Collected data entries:
-- Opening Marker --

Organism: Homo sapiens
Source: Harmonizome dataset DISEASES Text-mining Gene-Disease Association Evidence Scores 2025
Set type: disease
Association: gene-disease associations from automated text-mining of biomedical literature
Measurement: association by text-mining

Genes (338):
PTH, AIRE, CASR, GCM2, TG, NUDT10, FAM111A, NLRP5, GATA3, TBCE, FGF23, NT5C1B-RDH14, NT5C1B, TBX1, MEN1, PTHLH, PTH1R, ALB, BGLAP, GNA11, TPO, IFNW1, SLC20A2, ADH1A, POMC,
RET, TRPM6, AP2S1, TNFSF11, INS, GNAS, DGCR2, SOST, CDC73, CYP27B1, SLC34A3, CLDN16, KL, CYP24A1, KCNRG, ZNF2, MYORG, IGF1, IL17F, IL22, ATP12A, ATP4A, TSHR, SLC34A1, GC,
PHEX, SOX3, PRL, STX16, C6orf15, CTLA4, TNFRSF11B, EGLN2, ADH4, BRAF, TRPV5, CHD7, TNFRSF25, CD4, EMP1, TGM4, DDC, REN, PAX1, BPIFB1, ACP5, HIRA, CYP2R1, IL17A, ATP11C,
FOXN1, EYA1, KCNJ1, CRKL, HADHA, CKM, CKMT1B, CD8A, CKB, CKMT2, PLPPR4, PTH2R, PDILT, IL6, AVP, ADH1B, PLPPR3, GAD2, BSND, CYP27A1, CNNM2, IFNA1, PTPN22, TBCB, GHRH,
FOXP3, XPR1, CRP, SP100, DEAF1, PTPRN, ALPL, TNFRSF10A, CLDN19, TOR1A, GPT, GP1BB, CLDN14, SLC12A3, GALNT3, IL1B, MAGEB2, SLC12A1, HADHB, DMP1, PAX8, TGM2, PDGFB, EPO, TNF,
DOCK8, PAX9, ACE, CARD9, UFD1, GCG, SLC30A10, NT5C1A, DNAH8, FGF10, FGF8, PTH2, TRPV6, CYP21A2, STAT1, MEPE, POLG, CYP11A1, FOXI3, GAST, FGF7, PAX2, CD274, TXNDC17, COL1A2,
ATP7B, SNTG2, ZFPM2, IFNA2, FGF17, CHGA, CLCNKB, FXYD2, ENPP1, RUNX2, TERT, IFNG, TRH, PDCD1, ESR1, SLC30A8, SNAP29, HBE1, SLC20A1, SPP1, CP, PRKAR1A, FGF3, HOXA3, FGF18,
FGF16, FGF20, FGF22, FGF5, FGF6, IL12RB1, TDRD6, FEZF2, CSH1, HLA-DQA1, PDPN, FGF4, COMT, FGF9, RAPGEF5, IL2, MAFB, PDGFRB, MGP, CLCN5, CSH2, LRBA, GNRH1, QRSL1, GCM1,
GATA2, ZNF74, PIK3C2A, FAM111B, LRP5, IL10, CLEC7A, TAAR1, SST, TBCD, DKK1, CA2, IL1A, BMP4, PRODH, GPRC6A, DGCR6L, TBCA, KCNA3, NOMO3, NOMO2, FGFR1, TGFB1, ARRB2, NOMO1,
CTNNB1, NKX2-1, DGCR6, AMH, HLA-DRB1, TRPM7, ATP6V1B1, SIX1, LEP, F2, IFNA8, ARRB1, GATA1, PCBD1, IFNA4, IFNA17, PXDN, PXDNL, CDKN1B, SOX10, CTSK, IFNA14, IFNA5, SP7, TH,
STAT3, IFNA21, IL17RA, IFNA6, IFNA16, SFRP4, IL17RC, CD80, CYP1A2, LRTOMT, IL36RN, ZNF274, SLC5A5, IFNA10, IFNA7, EGLN1, SCT, IFNA13, SAMD9, DGCR8, SLC34A2, MC2R, HAMP, IARS2, GH2,
ZMYND11, TBX2, CNNM4, LZTR1, NEBL, BACH2, TBCC, NRAS, CDKN2C, CEACAM5, SHH, GH1, GAD1, GATA5, ATP5PO, WAS, GATA6, SPARC, ELN, ALPG, CASP10, MYO7A, CELF2, RAG1, OR5T3,
RRM2B, CD28, DR1, TXNRD2, BMP2, IL7R, IL4, HLA-A, NTRK1, PRKACG, FDPS, RAG2, GNAQ, TPH1, SLC41A1, PRKACA, IL2RA, SELL, PRKACB, USP18, ACE2, SALL1, CYP19A1, KHDC3L, PDE4D,
CTNS, GATA4, VKORC1L1, ALPI, IFIH1, CSF3, PIK3CA, AKT1, SEPSECS, KMT2D, CD40LG, PNKD, MRAP

Set: Hypoparathyroidism
A parathyroid gland disease characterized by decreased function of parathyroid glands with underproduction of parathyroid hormone (PTH), leading to abnormally low ionized calcium levels in the blood. (Human Disease Ontology, DOID_11199)
Organism: Saccharomyces cerevisiae S288C
Source: Alliance of Genome Resources disease annotations
Evidence codes: IEA electronic annotation

Associated genes (1):
- MYO1 (myosin 1): implicated via orthology, IEA based on MYH7 (Hsa)

Disease: hypoplastic left heart syndrome
A congenital heart disease characterized by abnormal development of the left-sided structures of the heart.
Identifier: DOID:9955
Synonyms: HLHS; left heart hypoplasia syndrome
Parent terms: is a congenital heart disease; is a syndrome
SLFN12 KANTR RALGAPA1 ZNF175 TNFAIP8 ASDURF PABPC1 IGSF23 ZBED4 SMIM7 PAK1 HGD ANKRD1 CDKN2D POU1F1 LCA5L ITGA1 ABCC4 GATAD2A SPA17 TRAPPC3L COBLL1 GIT2 SPRYD4 SIMC1
BUB1 OSBPL9 PDXDC1 CRIPTO GNL3L ORAI2 POLR3B FIS1 VMAC YWHAE VAMP8 SECTM1 COL6A3 FKBP9 INTS6 INPP5K THBS3 TOGARAM2 EIF2B4 HGS PAEP B3GALT4 RMP64 OR10G2 RMND5A
POLR2G TTLL12 CTAGE15 SFT2D3 TRAPPC2L PSTPIP1 DIP2B TGDS EXO5 PARD6B SNX7 GLYCTK WHRN NET1 SEMA6A DYNLT2 PLTP CRYGS RAB5C TIMM17A MMP13 SCML2 IL1A RBBP5 MPZL2
TUBGCP3 USP24 FUOM SLC48A1 PDPK1 SLCO3A1 EIF5 DEPDC1B ABI1 TMEM230 BCS1L ABCB4 CLXN ZNF512B MYADM HEY2 MACROH2A1 CHCHD3 CENPM ABCA1 IL22RA1 OPA1 DTX3L ITGB1 SH3BP5
SLC39A10 SMAD7 FASTKD5 MRPL34 RAD51D ARMC3 UBE2Z TTC22 STC2 HDAC3 DCLRE1B TAF5 TVP23C CD6 CHRNB4 LRRC8A ANXA5 SLC2A1 ERCC2 C1orf232 LATS1 NRXN2 ZNF428 VEGFA COX11
DYNC1I2 IKZF5 ATP13A3 TMIE DENND3 BMF ESYT2 IFT38 NIN ETHE1 GPNMB RPP14 NKX6-3 SLC22A23 GBP3 HIBADH USH2A MAP1A ZIC5 S100A6 F2 USP8 IQCE CEP112 PIAS4
TXNL1 PLEKHG7 P2RX6 SIX5 FGF9 CCDC157 RAET1E RTF1 SYNJ2BP INO80C BLTP1 ILDR2 ATP8A1 CRNKL1 TP53INP2 RAB5B PRR34 ADAP1 CFAP70 CCDC150 RARA TENM3 SACK1B ANAPC1 TMEM108
HOXD8 MIPEP PICALM GNG3 FYN SRRD TATDN1 SLC75A1 TMEM71 COPS7A ZNF385D PRKACB KANK1 TTC31 CCL28 SEPHS1 ITSN2 FGFBP1 ETFBKMT DHX29 CRIPT RIMS2 YWHAZ GALNT10 HNRNPH1
SSR3 RREB1 POLR1H SGK2 VSIG8 ZNF706 SGTB ARID4A TSC22D2 TM9SF4 CTNNA1 ARMC8 LDLR KHDC4 MKRN1 PRSS22 CRIM1 TXNDC9 SLC18A1 MORC3 DSPP ZNF48 DDHD2 SLC38A10 ZNF211
TRPM1 HAAO FLVCR1 ZBTB9 KCNV1 SEMA3G BIRC7 HNRNPM FUBP3 ZBTB4 ZNRF1 ZPR1 CPVL SLC35E3 CRYGC ZNF442 H2AC18 ZBED6 ODC1 UCP3 BCL7A CERT1 PLA2R1 MAB21L4 ATP5F1B
EZH1 RSPH3 TENT5A ZNF799 ANO8 TMEM52 CHCHD4 NUDT16L1 MAST1 USP10 RC3H1 SATB1 BST2 TRHDE DCLRE1A LACC1 GARIN5A SLC16A7 KIAA0753 PAPOLA LIG3 CEACAM6 SNX12 CST5 NAALAD2
TANK CCNG1 TCAIM CRIP2 ZNF221 ZBTB1 PLIN4 TBC1D17 SLC25A22 TXNIP FLOT1 ARFIP1 ABHD11 RBM5 SRPK2 ST8SIA1 COX7B FAM3B PTER ZNF611 DSCAML1 SNX2 SYNGAP1 TAS2R10 ZNF570
CEP57 MED28 TRIM68 TIMP4 TIPARP POLR1G HNF4A ADAMTS17 YAP1 PIGU RAB38 ARCN1 CPEB4 CEP78 BATF PHF13 PRKCI TMEM44 KLF10 ZNF781 FBN2 ADORA2A BAG3 CETN3 CYP4B1
SLC4A3 KIAA0825 IL1RN SLC18B1 C19orf38 CCNDBP1 SEMA3F UBALD1 ELMO3 TMEM14C GABARAP SCAMP1 PCGF5 MAP3K9 BFAR ERCC6 ZNF460 AP3M1 TFPT MCM4 DUSP28 SORCS2 TMEM132E PKMYT1 PTGES3L
DHRS13 ZBTB7A TRAM1 PTBP3 ZNF417 EXOC3L1 GNAL RPL36 CDK1 ANKRD49 WDR31 SATB2 PRDM1 CKS1B CBLL1 TCTN2 PIGM ABRAXAS2 KAT6A PSMC5 BCL2 ABCB7 CEACAM1 RACGAP1 ATM
NUFIP2 ARFGAP1 IFT54 IGF2BP3 MT-ATP8 TRPM8 ARHGAP5 SLC7A5 LRRK1 ADSS1 KIAA0319L GLB1 SAFB2 GPCPD1 ARHGEF12 BLVRB LARP4 DUS2 ZC3H15 EIF4ENIF1 SP4 RAD54L TMEM127 AHSG GAB1
RPS17 TNPO2 CLCC1 METAP1 PSMD11 YWHAQ C10orf143 CSKMT COPZ1 DCBLD1 SLC38A6 FRAT1 GPR137 OSBPL1A TMED5 NNMT JMJD1C ACAD9 RBL2 RMDN2 RAB4B WDR35 H2AP ATXN10 TBCK
ARHGEF18 PON2 SRC RPL22L1 PIGL TREX1 ZNF687 LYZ SMIM14 BMP1 FDFT1 SLC4A1AP SH3BP1 OPA3 ZNF577 HNRNPAB CSTF2 CCDC34 TAF10 MTFR2 TNRC18 PCDH20 IFTAP MET EME2
BROX SH2D4B MT1E TUB PRR27 SPDEF KLB TRIB2 SERPINB7 SLC2A13 PQBP1 MYOF NDUFB6 S1PR1 DPP4 C19orf44 STXBP4 RGS17 PDE5A LGALS8 MSANTD1 SNRPB2 HID1 PRP4K C3orf85
APC LINC03040 TACR2 TPT1 TAF1C NEUROD4 PPP1R14D CMAS BET1 CXorf38 STARD3NL MAP4K3 MRPL27 ARHGEF28 CLRN1 FOXRED1 SLC8B1 ZBTB41 OBSCN NT5C1A CORO7-PAM16 MAT2B NDUFC2 CDK5RAP2 IRF9
RPAP1 DMAC2L TSGA10 LONP1 GET4 CIART PTGS2 SLC26A7 ZNF212 CCND1 ANO3 FNIP2 SPRTN EXOSC1 ARID3A DHX15 RAD23A PLAG1 SLC66A1 S100A11 CHRNE CAMSAP2 ZNF792 ZSCAN9 KCTD21
TP53I13 TLCD3A SEMA4D CLCN2 HES1 WNT11 TMEM26 SPINT2 ORC5 COPB1 FGFR4 LRWD1 SULF1 ISCA1 CIC MTSS1 CA13 RBM14 DYNLRB2 RIDA EFEMP2 PTPN6 PCDHGB2 UBFD1 GPX1
FAM32A PPP1R11 SLC19A3 DCTN2 MANBAL LMNTD1 ZNF143 ZNF337 DOT1L ZNF160 ZC2HC1A GFI1B TDG MAPK14 STK3 USP16 BCORL1 ZNF780B ARL2 PROCR TMC1 GRHPR KRT5 BUB3 ZNF738
CTXN3 TBL2 UGT2B28 NARS1 DMTN SIM2 MTMR4 ACTL6A NRBP1 XPNPEP3 ATXN7L3B ANKMY1 HSD17B4 EPCAM SF3A1 ZNF235 SIN3B EVI5 TCP11L1 MAD2L2 C2CD2L FKBP7 AKT2 C15orf62 SSH2
IBTK RCC1 CAP2 MTMR11 CRYZL1 NAGS CPEB3 RSF1 ADRB1 IFI44 PRDM4 SMR3B HEPH CARHSP1 SPOP GDI2 SLC2A4 GNMT CDC73 UNC93B1 AP1G1 PDE7A ZNF91 EXOSC7 SMIM26
GARRE1 TANC2 ZNF785 IGFL4 PALB2 MAPK6 XPOT STK17B CIAO2B SUPT20H CRIP1 FASTKD2 YBX1 LRAT RRP15 ENC1 ACAA2 ZNF184 USP34 CDKN2C ABR RASGRP1 GGNBP2 IDE FGL2
ZP3 ROGDI AKNA CFAP184 RPH3A ACADM RSAD2 AMBN CKLF TRIM39 SERTAD2 TAF12 UBTF DUSP5 PABPC4 TRIM17 WHAMM FBXO46 QTGAL SPIRE2 LPIN3 DOP1B PFAS ZNF639 PTRH1
STEAP2 CENPE NDUFS1 ABCA7 STX3 CTPS1 LGALS3BP CXCL16 CEP85 KRABD1 GSTK1 KCNC3 UBIAD1 SH2D3C CRYBG2 CHKB-CPT1B PHF10 BRD9 GLRB FBXL19 USP54 RAB33B RSPH14 HNRNPC H2BC26
SHLD1 PDLIM3 SIK3 MASTL SIRT4 MAN1C1 BCLAF3 MYO6 SLC25A15 ZNF571 TUSC3 NUDT5 KPNA4 ZHX2 ULK2 NAA80 GLUL RANBP3L SLC9B1 NME7 AKAP10 ATP5MC3 GNB2 ADSL FAM227A
COX7A2 COQ6 INTS10 SEPHS2 PPFIBP2 TMCC3 CPSF3 SPNS3 NOC4L ALG13 ZBED3 TEX14 KMT2D WSB2 HSCB PWP1 RIOX1 DNAJC11 CRKL COX17 ARHGAP28 PPTC7 PKP2 IL37 FKBP2
ETS2 ELAVL1 TTYH2 PPWD1 DAB1 LRP10 NFKBID SELENOK R3HDM1 CTSG BTBD19 AHI1 PIP5K1A DTL MAP2K6 RCC1L C19orf48P TSTD1 NIT1 TFAM PKNOX1 PTPRB KRT12 HMBS CACNB2
NFU1 R3HDM4 GMFB TAFA1 CCDC61 SULT2A1 MAPK8 ANAPC2 GPI FOXA2 SLC3A2 SSMEM1 NIPA1 ZC3H6 MXRA7 ANKRD13A DLX6 TBC1D8B SCP2 TMEM177 GUCA2A PARP15 ESF1 SFMBT1 GALNT9
PIF1 CDC16 MID1IP1 TULP3 FH MTLN EIF3E TRPM3 GNAQ GLIPR1L1 XRCC6 FAM8A1 ZSCAN21 RAB3GAP2 SMIM32 RPA3 ZNF229 TTLL6 SMUG1 SAR1A CYSTM1 RANBP9 DKK4 FKBP5 OBSL1
PEX10 MEX3C POLR3D MRPS14 CCNL2 ZNF701 ATG16L1 NCBP1 TAPBP NUP98 TRIM38 TMEM62 BCR PHETA2 FGF14 H2AC21 GOT1 KMT5A CWF19L1 INSIG1 SUPT4H1 ZNF605 ORC4 INVS FADS2
CNPY2 PALMD PCNX3 ZNF507 SLC35D2 RPS7 HSPBAP1 RAVER2 CTSZ CENPW CA12 ALKBH4 LONRF3 PSEN1 METTL13 B4GALT5 RGS16 KCNAB2 SHROOM4 FMR1NB CDH16 UGT1A1 TLN1 ADGRA1 NDUFB9
RANBP1 CCDC68 SNX1 AADAC DNAJB6 XTBD1 TRMT61B ASPNAT CEACAM7 MINDY3 MAIP1 FBXO9 COMMD8 STX7 ZNF547 SLC22A11 CCL15 ZNF670-ZNF695 ADGRG6 VCF2 MTMR3 PNN PPP1R37 UGT1A5 BAZ2A
SGPL1 COMT MLLT3 TRIP4 RBM8A ACACA RHOU MROH1 GUCY1B1 PLEKHA2 PPA2 TMEM248 NBPF11 TOR3A GNL1 FZD10 FUZ LSAMP FAM111A PECR FAM219B IREB2 CTDSP2 BRME1 PIN4
PDCD4 ZNF519 RPS10 MYO18A SERP1 SLC35A4 PAGR1 SCML1 EDNRB ZNF562 RAB40B ZNF557 ABCA9 SIT1 SNRNP70 ZFC3H1 KDM4B SLC26A6 UHRF2 C6 VTI1A HMG20B ZNF19 CALM3 HOXA1
ZNF775 IL5RA MYRF PTCD1 CCDC60 MRPL42 ATP2A1 TESMIN TSPAN31 KRR1 TAF2 PPIC PBX4 C2orf69 UBE3D FAM228B ZDHHC1 CDKN1A HMGXB3 TRIM25 PRR16 COQ7 SKIDA1 TDP1 PSMC3
COPS7B CHKB PAH INTS14 NT5C3A ARHGAP27 MGAT1 CCDC57 RBM39 PLCD1 APOLD1 BTBD7 TFF1 ZNF714 COPB2 OR6N1 SLC30A9 PPP1R18 TMEM131L ATF3 EPB41L3 USP21 EPHB1 DRC9 FBF1
LCP2 HS2ST1 PLD1 HDAC2 PAX8 MFAP4 FEM1B C2orf92 LYPD1 METAP2 PTDSS2 EEF2 ZNF207 ZBTB16 OGA IQSEC1 TMEM267 COA5 RAPGEF6 NDUFA11 NR1D2 LDHD BAHD1 FLAD1 INTS5
PIKFYVE TWF1 MANSC1 CD63 PPFIA4 SAAL1 TRIM3 ERC1 AGAP3 TNK1 PRKCH FRA10AC1 LRRC61 CLASP2 EYA3 EGR1 CD24 ARMH1 SOX7 DLG1 OVCA2 PLCG1 IKBKG KBTBD7 FMO1
VEZT WHR1 LRRC2 GABRA4 BAHCC1 DHX8 TMEM196 RPL8 PHYH TRAV40 RAG1 ST18 SPATA2L SUN1 ZNF850 CHMP2B CDC26 ZNF558 PEG10 GDF9 GPHN METTL8 SPATA17 PDPR CD109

-- Closing Marker --

Try it → Print exactly the lines above from the one with "SSR3 RREB1 POLR1H" to the one with "APC LINC03040 TACR2", including both.

Answer below →
SSR3 RREB1 POLR1H SGK2 VSIG8 ZNF706 SGTB ARID4A TSC22D2 TM9SF4 CTNNA1 ARMC8 LDLR KHDC4 MKRN1 PRSS22 CRIM1 TXNDC9 SLC18A1 MORC3 DSPP ZNF48 DDHD2 SLC38A10 ZNF211
TRPM1 HAAO FLVCR1 ZBTB9 KCNV1 SEMA3G BIRC7 HNRNPM FUBP3 ZBTB4 ZNRF1 ZPR1 CPVL SLC35E3 CRYGC ZNF442 H2AC18 ZBED6 ODC1 UCP3 BCL7A CERT1 PLA2R1 MAB21L4 ATP5F1B
EZH1 RSPH3 TENT5A ZNF799 ANO8 TMEM52 CHCHD4 NUDT16L1 MAST1 USP10 RC3H1 SATB1 BST2 TRHDE DCLRE1A LACC1 GARIN5A SLC16A7 KIAA0753 PAPOLA LIG3 CEACAM6 SNX12 CST5 NAALAD2
TANK CCNG1 TCAIM CRIP2 ZNF221 ZBTB1 PLIN4 TBC1D17 SLC25A22 TXNIP FLOT1 ARFIP1 ABHD11 RBM5 SRPK2 ST8SIA1 COX7B FAM3B PTER ZNF611 DSCAML1 SNX2 SYNGAP1 TAS2R10 ZNF570
CEP57 MED28 TRIM68 TIMP4 TIPARP POLR1G HNF4A ADAMTS17 YAP1 PIGU RAB38 ARCN1 CPEB4 CEP78 BATF PHF13 PRKCI TMEM44 KLF10 ZNF781 FBN2 ADORA2A BAG3 CETN3 CYP4B1
SLC4A3 KIAA0825 IL1RN SLC18B1 C19orf38 CCNDBP1 SEMA3F UBALD1 ELMO3 TMEM14C GABARAP SCAMP1 PCGF5 MAP3K9 BFAR ERCC6 ZNF460 AP3M1 TFPT MCM4 DUSP28 SORCS2 TMEM132E PKMYT1 PTGES3L
DHRS13 ZBTB7A TRAM1 PTBP3 ZNF417 EXOC3L1 GNAL RPL36 CDK1 ANKRD49 WDR31 SATB2 PRDM1 CKS1B CBLL1 TCTN2 PIGM ABRAXAS2 KAT6A PSMC5 BCL2 ABCB7 CEACAM1 RACGAP1 ATM
NUFIP2 ARFGAP1 IFT54 IGF2BP3 MT-ATP8 TRPM8 ARHGAP5 SLC7A5 LRRK1 ADSS1 KIAA0319L GLB1 SAFB2 GPCPD1 ARHGEF12 BLVRB LARP4 DUS2 ZC3H15 EIF4ENIF1 SP4 RAD54L TMEM127 AHSG GAB1
RPS17 TNPO2 CLCC1 METAP1 PSMD11 YWHAQ C10orf143 CSKMT COPZ1 DCBLD1 SLC38A6 FRAT1 GPR137 OSBPL1A TMED5 NNMT JMJD1C ACAD9 RBL2 RMDN2 RAB4B WDR35 H2AP ATXN10 TBCK
ARHGEF18 PON2 SRC RPL22L1 PIGL TREX1 ZNF687 LYZ SMIM14 BMP1 FDFT1 SLC4A1AP SH3BP1 OPA3 ZNF577 HNRNPAB CSTF2 CCDC34 TAF10 MTFR2 TNRC18 PCDH20 IFTAP MET EME2
BROX SH2D4B MT1E TUB PRR27 SPDEF KLB TRIB2 SERPINB7 SLC2A13 PQBP1 MYOF NDUFB6 S1PR1 DPP4 C19orf44 STXBP4 RGS17 PDE5A LGALS8 MSANTD1 SNRPB2 HID1 PRP4K C3orf85
APC LINC03040 TACR2 TPT1 TAF1C NEUROD4 PPP1R14D CMAS BET1 CXorf38 STARD3NL MAP4K3 MRPL27 ARHGEF28 CLRN1 FOXRED1 SLC8B1 ZBTB41 OBSCN NT5C1A CORO7-PAM16 MAT2B NDUFC2 CDK5RAP2 IRF9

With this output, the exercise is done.